Inorganic Ion Transport and Metabolism in Bacillus subtilis subsp subtilis str 168
Subsystem of EMBL GEMs Bacillus subtilis subsp subtilis str 168, a genome-scale metabolic model of Bacillus subtilis subsp subtilis str 168. It holds 16 reactions and 7 genes.
The model file names no subsystems; reactions are grouped by the subsystem or pathway that their identifiers have in BiGG, VMH, KEGG or MetaCyc.

1. Cadmium (+2) transport in via permease (no H+)
   Cadmium [periplasm] -> Cadmium [cytosol]

2. Chloride transport out via proton antiport (2:1) (periplasm)
   H+ [cytosol] + 2 Chloride [periplasm] -> 2 Chloride [cytosol] + H+ [periplasm]

3. Cuprous Oxidase (Cu+1), EC 1.16.3
   4 Cu+ + 4 H+ + O2 -> 4 Cu2+ + 2 H2O  (periplasm)
   Genes: NP_388511.1

4. Copper transport in via permease (no H+)
   Cu2+ [periplasm] -> Cu2+ [cytosol]

5. Enterochelin Esterase, EC 3.1.1
   Enterochelin + 3 H2O -> 3 2,3-dihydroxybenzoylserine + 3 H+  (cytosol)
   Genes: NP_388041.2

6. Iron (II) transport via ABC system (periplasm)
   ATP [cytosol] + H2O [cytosol] + Fe2+ [periplasm] -> ADP [cytosol] + Fe2+ [cytosol] + H+ [cytosol] + Phosphate [cytosol]
   Genes: NP_388150.1 or NP_390670.1

7. Enterochelin transport (secretion periplasm)
   Enterochelin [periplasm] + H+ [periplasm] -> H+ [cytosol] + Enterochelin [extracellular space]

8. Ferroxidase, EC 1.16.3.1
   4 Fe2+ + 4 H+ + O2 -> 4 Fe3+ + 2 H2O  (periplasm)
   Genes: NP_388511.1

9. Potassium transport out via proton antiport (periplasm)
   Potassium [cytosol] + H+ [periplasm] -> H+ [cytosol] + Potassium [periplasm]
   Genes: NP_388178.1 or NP_388449.1

10. Magnesium (Mg+2) ABC transporter (ubtake, periplasm), EC 3.6.3.2
   ATP [cytosol] + H2O [cytosol] + Magnesium [periplasm] -> ADP [cytosol] + H+ [cytosol] + Magnesium [cytosol] + Phosphate [cytosol]
   Genes: NP_388547.1

11. Sodium transport out via proton antiport (cytoplasm to periplasm)
   Sodium [cytosol] + H+ [periplasm] -> H+ [cytosol] + Sodium [periplasm]
   Genes: NP_388178.1 or NP_388449.1

12. Ammonia reversible transport (periplasm)
   Ammonium [periplasm] <-> Ammonium [cytosol]
   Genes: spontaneous

13. Nickle (Ni+2) ABC transporter (periplasm), EC 3.6.3.24
   ATP [cytosol] + H2O [cytosol] + Nickel [cytosol] -> ADP [cytosol] + H+ [cytosol] + Phosphate [cytosol] + Nickel [periplasm]

14. NO transport (diffusion)
   Nitric oxide [periplasm] <-> Nitric oxide [cytosol]
   Genes: spontaneous

15. O2 transport via diffusion (periplasm)
   O2 [periplasm] <-> O2 [cytosol]
   Genes: spontaneous

16. Sulfate transport in via proton symport (periplasm to cytoplasm)
   H+ [periplasm] + Sulfate [periplasm] -> H+ [cytosol] + Sulfate [cytosol]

※ ※ ※

When you answer, repeat every record exactly, omitting nothing.

Inorganic Ion Transport and Metabolism in Bacillus subtilis subsp subtilis str 168
Subsystem of EMBL GEMs Bacillus subtilis subsp subtilis str 168, a genome-scale metabolic model of Bacillus subtilis subsp subtilis str 168. It holds 16 reactions and 7 genes.
The model file names no subsystems; reactions are grouped by the subsystem or pathway that their identifiers have in BiGG, VMH, KEGG or MetaCyc.

1. Cadmium (+2) transport in via permease (no H+)
   Cadmium [periplasm] -> Cadmium [cytosol]

2. Chloride transport out via proton antiport (2:1) (periplasm)
   H+ [cytosol] + 2 Chloride [periplasm] -> 2 Chloride [cytosol] + H+ [periplasm]

3. Cuprous Oxidase (Cu+1), EC 1.16.3
   4 Cu+ + 4 H+ + O2 -> 4 Cu2+ + 2 H2O  (periplasm)
   Genes: NP_388511.1

4. Copper transport in via permease (no H+)
   Cu2+ [periplasm] -> Cu2+ [cytosol]

5. Enterochelin Esterase, EC 3.1.1
   Enterochelin + 3 H2O -> 3 2,3-dihydroxybenzoylserine + 3 H+  (cytosol)
   Genes: NP_388041.2

6. Iron (II) transport via ABC system (periplasm)
   ATP [cytosol] + H2O [cytosol] + Fe2+ [periplasm] -> ADP [cytosol] + Fe2+ [cytosol] + H+ [cytosol] + Phosphate [cytosol]
   Genes: NP_388150.1 or NP_390670.1

7. Enterochelin transport (secretion periplasm)
   Enterochelin [periplasm] + H+ [periplasm] -> H+ [cytosol] + Enterochelin [extracellular space]

8. Ferroxidase, EC 1.16.3.1
   4 Fe2+ + 4 H+ + O2 -> 4 Fe3+ + 2 H2O  (periplasm)
   Genes: NP_388511.1

9. Potassium transport out via proton antiport (periplasm)
   Potassium [cytosol] + H+ [periplasm] -> H+ [cytosol] + Potassium [periplasm]
   Genes: NP_388178.1 or NP_388449.1

10. Magnesium (Mg+2) ABC transporter (ubtake, periplasm), EC 3.6.3.2
   ATP [cytosol] + H2O [cytosol] + Magnesium [periplasm] -> ADP [cytosol] + H+ [cytosol] + Magnesium [cytosol] + Phosphate [cytosol]
   Genes: NP_388547.1

11. Sodium transport out via proton antiport (cytoplasm to periplasm)
   Sodium [cytosol] + H+ [periplasm] -> H+ [cytosol] + Sodium [periplasm]
   Genes: NP_388178.1 or NP_388449.1

12. Ammonia reversible transport (periplasm)
   Ammonium [periplasm] <-> Ammonium [cytosol]
   Genes: spontaneous

13. Nickle (Ni+2) ABC transporter (periplasm), EC 3.6.3.24
   ATP [cytosol] + H2O [cytosol] + Nickel [cytosol] -> ADP [cytosol] + H+ [cytosol] + Phosphate [cytosol] + Nickel [periplasm]

14. NO transport (diffusion)
   Nitric oxide [periplasm] <-> Nitric oxide [cytosol]
   Genes: spontaneous

15. O2 transport via diffusion (periplasm)
   O2 [periplasm] <-> O2 [cytosol]
   Genes: spontaneous

16. Sulfate transport in via proton symport (periplasm to cytoplasm)
   H+ [periplasm] + Sulfate [periplasm] -> H+ [cytosol] + Sulfate [cytosol]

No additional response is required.